#### [RECORDS FOR THE TASK]
= Beginning of Section =
MapMan bin: Carbohydrate metabolism > oligosaccharide metabolism
Species: Oryza sativa Kitaake
Database: MapMan bin assignment (PLAZA 5.0)
Identifier: 3.4
Parent terms: is a Carbohydrate metabolism
Child terms with annotated genes: Carbohydrate metabolism > oligosaccharide metabolism > galactinol synthase (2); Carbohydrate metabolism > oligosaccharide metabolism > raffinose synthase (1); Carbohydrate metabolism > oligosaccharide metabolism > raffinose alpha-galactosidase (2); Carbohydrate metabolism > oligosaccharide metabolism > galactinol-sucrose galactosyltransferase (2)

Carbohydrate metabolism > oligosaccharide metabolism > galactinol synthase (2):
- OsKitaake03g156500
- OsKitaake07g279900

Carbohydrate metabolism > oligosaccharide metabolism > raffinose synthase (1):
- OsKitaake01g049300

Carbohydrate metabolism > oligosaccharide metabolism > raffinose alpha-galactosidase (2):
- OsKitaake03g384700
- OsKitaake07g070500

Carbohydrate metabolism > oligosaccharide metabolism > galactinol-sucrose galactosyltransferase (2):
OsKitaake06g051800, OsKitaake08g197900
= End of Section =
Which of the lines above carry the string "synthase"? Pick them out and copy them.

Child terms with annotated genes: Carbohydrate metabolism > oligosaccharide metabolism > galactinol synthase (2); Carbohydrate metabolism > oligosaccharide metabolism > raffinose synthase (1); Carbohydrate metabolism > oligosaccharide metabolism > raffinose alpha-galactosidase (2); Carbohydrate metabolism > oligosaccharide metabolism > galactinol-sucrose galactosyltransferase (2)
Carbohydrate metabolism > oligosaccharide metabolism > galactinol synthase (2):
Carbohydrate metabolism > oligosaccharide metabolism > raffinose synthase (1):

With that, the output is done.